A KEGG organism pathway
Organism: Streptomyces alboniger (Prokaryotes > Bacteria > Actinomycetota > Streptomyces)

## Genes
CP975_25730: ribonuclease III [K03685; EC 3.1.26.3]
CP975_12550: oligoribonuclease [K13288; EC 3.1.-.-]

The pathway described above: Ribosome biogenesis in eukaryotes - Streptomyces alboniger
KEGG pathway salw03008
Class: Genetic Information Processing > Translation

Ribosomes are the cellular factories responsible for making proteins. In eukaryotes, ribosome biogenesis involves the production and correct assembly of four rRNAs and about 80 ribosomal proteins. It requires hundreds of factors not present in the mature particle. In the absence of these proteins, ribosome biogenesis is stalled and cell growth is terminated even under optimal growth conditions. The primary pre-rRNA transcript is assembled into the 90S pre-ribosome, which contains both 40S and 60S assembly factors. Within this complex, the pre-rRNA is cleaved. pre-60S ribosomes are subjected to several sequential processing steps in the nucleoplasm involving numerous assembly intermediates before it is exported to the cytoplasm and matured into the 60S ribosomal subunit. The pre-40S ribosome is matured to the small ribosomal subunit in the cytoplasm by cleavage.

Work request: The lines needed run from the first line of the data through the line containing "Class: Genetic Information"; give them again exactly and nothing else.

Exercise answer:
A KEGG organism pathway
Organism: Streptomyces alboniger (Prokaryotes > Bacteria > Actinomycetota > Streptomyces)

## Genes
CP975_25730: ribonuclease III [K03685; EC 3.1.26.3]
CP975_12550: oligoribonuclease [K13288; EC 3.1.-.-]

The pathway described above: Ribosome biogenesis in eukaryotes - Streptomyces alboniger
KEGG pathway salw03008
Class: Genetic Information Processing > Translation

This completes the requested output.